[Stored entries]

________

[PreQ1 biosynthesis, GTP => 7-Aminomethyl-7-deazaguanine (module M00988, complete in this genome)]
Step 1: GTP <=> Formamidopyrimidine nucleoside triphosphate. Reaction R00428 (folE), as in step 1 of module M00126.
Step 2: Formamidopyrimidine nucleoside triphosphate <=> 2,5-Diaminopyrimidine nucleoside triphosphate. Reaction R05046 (folE), as in step 2 of module M00126.
Step 3: 2,5-Diaminopyrimidine nucleoside triphosphate <=> 2,5-Diamino-6-(5'-triphosphoryl-3',4'-trihydroxy-2'-oxopentyl)-amino-4-oxopyrimidine. Reaction R05048 (folE), as in step 3 of module M00126.
Step 4: 2,5-Diamino-6-(5'-triphosphoryl-3',4'-trihydroxy-2'-oxopentyl)-amino-4-oxopyrimidine <=> 7,8-Dihydroneopterin 3'-triphosphate. Reaction R04639 (folE), as in step 4 of module M00126.
Step 5: 7,8-Dihydroneopterin 3'-triphosphate <=> 6-Carboxy-5,6,7,8-tetrahydropterin. 7,8-Dihydroneopterin 3'-triphosphate + H2O <=> 6-Carboxy-5,6,7,8-tetrahydropterin + Acetaldehyde + Triphosphate (R09959, EC 4.1.2.50). Catalysed by 6-pyruvoyltetrahydropterin/6-carboxytetrahydropterin synthase: queD (EH206_04390), queD (EH206_20430).
Step 6: 6-Carboxy-5,6,7,8-tetrahydropterin <=> 7-Carboxy-7-carbaguanine. 6-Carboxy-5,6,7,8-tetrahydropterin <=> 7-Carboxy-7-carbaguanine + Ammonia (R10002, EC 4.3.99.3). Catalysed by 7-carboxy-7-deazaguanine synthase: queE (EH206_04385).
Step 7: 7-Carboxy-7-carbaguanine <=> 7-Cyano-7-carbaguanine. 2 ATP + Ammonia + 7-Carboxy-7-carbaguanine <=> 2 AMP + 2 Diphosphate + 7-Cyano-7-carbaguanine (R09978, EC 6.3.4.20). Catalysed by 7-cyano-7-deazaguanine synthase: queC (EH206_16775).
Step 8: 7-Cyano-7-carbaguanine <=> 7-Aminomethyl-7-carbaguanine. 7-Aminomethyl-7-carbaguanine + 2 NADP+ <=> 7-Cyano-7-carbaguanine + 2 NADPH + 2 H+ (R07605, EC 1.7.1.13). Catalysed by 7-cyano-7-deazaguanine reductase: queF (EH206_17555).

[Shikimate pathway, phosphoenolpyruvate + erythrose-4P => chorismate (module M00022, complete in this genome)]
Step 1: Phosphoenolpyruvate + D-Erythrose 4-phosphate <=> 2-Dehydro-3-deoxy-D-arabino-heptonate 7-phosphate. Phosphoenolpyruvate + D-Erythrose 4-phosphate + H2O <=> 2-Dehydro-3-deoxy-D-arabino-heptonate 7-phosphate + Orthophosphate (R01826, EC 2.5.1.54). Catalysed by 3-deoxy-7-phosphoheptulonate synthase: EH206_05260, EH206_15425.
Step 2: 2-Dehydro-3-deoxy-D-arabino-heptonate 7-phosphate <=> 3-Dehydroquinate. 2-Dehydro-3-deoxy-D-arabino-heptonate 7-phosphate <=> 3-Dehydroquinate + Orthophosphate (R03083, EC 4.2.3.4). Catalysed by 3-dehydroquinate synthase: EH206_02010.
Step 3: 3-Dehydroquinate <=> 3-Dehydroshikimate. 3-Dehydroquinate <=> 3-Dehydroshikimate + H2O (R03084, EC 4.2.1.10). Catalysed by 3-dehydroquinate dehydratase II: aroQ (EH206_20975).
Step 4: 3-Dehydroshikimate <=> Shikimate. Shikimate + NADP+ <=> 3-Dehydroshikimate + NADPH + H+ (R02413, EC 1.1.1.25). Catalysed by shikimate dehydrogenase: EH206_02415.
Step 5: Shikimate <=> Shikimate 3-phosphate. ATP + Shikimate <=> ADP + Shikimate 3-phosphate (R02412, EC 2.7.1.71). Catalysed by shikimate kinase: aroK (EH206_02005), aroL (EH206_17100).
Step 6: Shikimate 3-phosphate <=> 5-O-(1-Carboxyvinyl)-3-phosphoshikimate. Phosphoenolpyruvate + Shikimate 3-phosphate <=> Orthophosphate + 5-O-(1-Carboxyvinyl)-3-phosphoshikimate (R03460, EC 2.5.1.19). Catalysed by 3-phosphoshikimate 1-carboxyvinyltransferase: aroA (EH206_12965), EH206_14010.
Step 7: 5-O-(1-Carboxyvinyl)-3-phosphoshikimate <=> Chorismate. 5-O-(1-Carboxyvinyl)-3-phosphoshikimate <=> Chorismate + Orthophosphate (R01714, EC 4.2.3.5). Catalysed by chorismate synthase: EH206_06765.
# Cardiolipin Biosynthesis CL(i-14:0/i-16:0/i-13:0/a-25:0) (SMP0063086, PW064045)

Organism: Homo sapiens
Category: Disease

## Reactions and transport
1. NADH + Dihydroxyacetone phosphate + Hydrogen Ion => NAD + Glycerol 3-phosphate; catalysed by Glycerol-3-phosphate dehydrogenase [NAD(+)], cytoplasmic (GPD1)
2. Isotetradecanoyl-CoA + Glycerol 3-phosphate => Coenzyme A + LPA(i-14:0/0:0); catalysed by Glycerol-3-phosphate acyltransferase 1, mitochondrial (GPAM)
3. LPA(i-14:0/0:0) + Isohexadecanoyl-CoA => Coenzyme A + PA(i-14:0/i-16:0); catalysed by 1-acyl-sn-glycerol-3-phosphate acyltransferase epsilon (AGPAT5)
4. Cytidine triphosphate + PA(i-14:0/i-16:0) => CDP-DG(i-14:0/i-16:0) + Pyrophosphate; catalysed by Phosphatidate cytidylyltransferase 2 (CDS2); EC 2.7.7.41
5. CDP-DG(i-14:0/i-16:0) + Glycerol 3-phosphate => Cytidine monophosphate + PGP(i-14:0/i-16:0); catalysed by CDP-diacylglycerol--glycerol-3-phosphate 3-phosphatidyltransferase, mitochondrial (PGS1); EC 2.7.8.5
6. Water + PGP(i-14:0/i-16:0) => PG(i-14:0/i-16:0) + Phosphate; catalysed by Phosphatidylglycerophosphatase and protein-tyrosine phosphatase 1 (PTPMT1)
7. CDP-DG(i-13:0/a-25:0) + PG(i-14:0/i-16:0) => Cytidine monophosphate + CL(i-14:0/i-16:0/i-13:0/a-25:0); catalysed by Cardiolipin synthase (CRLS1)

## Linked pathways
Glycolysis via Dihydroxyacetone phosphate

## Proteins
Phosphatidate cytidylyltransferase 2 (CDS2, O95674); Cardiolipin synthase (CRLS1, Q9UJA2); CDP-diacylglycerol--glycerol-3-phosphate 3-phosphatidyltransferase, mitochondrial (PGS1, Q32NB8); Glycerol-3-phosphate acyltransferase 1, mitochondrial (GPAM, Q9HCL2); Glycerol-3-phosphate dehydrogenase [NAD(+)], cytoplasmic (GPD1, P21695); Phosphatidylglycerophosphatase and protein-tyrosine phosphatase 1 (PTPMT1, Q8WUK0); 1-acyl-sn-glycerol-3-phosphate acyltransferase epsilon (AGPAT5, Q9NUQ2)

## Metabolites
CDP-DG(i-13:0/a-25:0); CDP-DG(i-14:0/i-16:0); CL(i-14:0/i-16:0/i-13:0/a-25:0); Coenzyme A; Cytidine monophosphate; Cytidine triphosphate; Dihydroxyacetone phosphate; Glycerol 3-phosphate; Hydrogen Ion; Isohexadecanoyl-CoA; Isotetradecanoyl-CoA; LPA(i-14:0/0:0); NAD; NADH; PA(i-14:0/i-16:0); PG(i-14:0/i-16:0); PGP(i-14:0/i-16:0); Phosphate; Pyrophosphate; Water

## Description
Cardiolipin (CL) is an important component of the inner mitochondrial membrane where it constitutes about 20% of the total lipid composition. It is essential for the optimal function of numerous enzymes that are involved in mitochondrial energy metabolism. (Wikipedia) Cardiolipin biosynthesis occurs mainly in the mitochondria, but there also exists an alternative synthesis route for CDP-diacylglycerol that takes place in the endoplasmic reticulum. This second route may supplement this pathway. All membrane-localized enzymes are coloured dark green in the image. First, dihydroxyacetone phosphate (or glycerone phosphate) from glycolysis is used by the cytosolic enzyme glycerol-3-phosphate dehydrogenase [NAD(+)] to synthesize sn-glycerol 3-phosphate. Second, the mitochondrial outer membrane enzyme glycerol-3-phosphate acyltransferase esterifies an acyl-group to the sn-1 position of sn-glycerol 3-phosphate to form 1-acyl-sn-glycerol 3-phosphate (lysophosphatidic acid or LPA). Third, the enzyme 1-acyl-sn-glycerol-3-phosphate acyltransferase converts LPA into phosphatidic acid (PA or 1,2-diacyl-sn-glycerol 3-phosphate) by esterifying an acyl-group to the sn-2 position of the glycerol backbone. PA is then transferred to the inner mitochondrial membrane to continue cardiolipin synthesis. Fourth, magnesium-dependent phosphatidate cytidylyltransferase catalyzes the conversion of PA into CDP-diacylglycerol. Fifth, CDP-diacylglycerol--glycerol-3-phosphate 3-phosphatidyltransferase synthesizes phosphatidylglycerophosphate (PGP). Sixth, phosphatidylglycerophosphatase and protein-tyrosine phosphatase dephosphorylates PGP to form phosphatidylglycerol (PG). Last, cardiolipin synthase catalyzes the synthesis of cardiolipin by transferring a phosphatidyl group from a second CDP-diacylglycerol to PG. It requires a divalent metal cation cofactor. Newly synthesized cardiolipins undergo remodeling, a process carried out by the enzyme tafazzin. A mutated tafazzin gene disrupts this post-synthetic remodeling and causes Barth syndrome (BTHS), an X-linked human disease (PMID: 16973164). BTHS patients seem to lack acyl specificity and consequently, many potential cardiolipin species can exist (PMID: 16226238).

## References
PMID 16678169, PMID 21173190, PMID 22409430, PMID 18238778, PMID 16460752, PMID 24549054, PMID 7772607, PMID 14702039, PMID 17974005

________

> **What you have to do**
Beginning at the first line above, repeat exactly until the line containing "Step 2: Formamidopyrimidine", which is included.

> **Answer area**
[PreQ1 biosynthesis, GTP => 7-Aminomethyl-7-deazaguanine (module M00988, complete in this genome)]
Step 1: GTP <=> Formamidopyrimidine nucleoside triphosphate. Reaction R00428 (folE), as in step 1 of module M00126.
Step 2: Formamidopyrimidine nucleoside triphosphate <=> 2,5-Diaminopyrimidine nucleoside triphosphate. Reaction R05046 (folE), as in step 2 of module M00126.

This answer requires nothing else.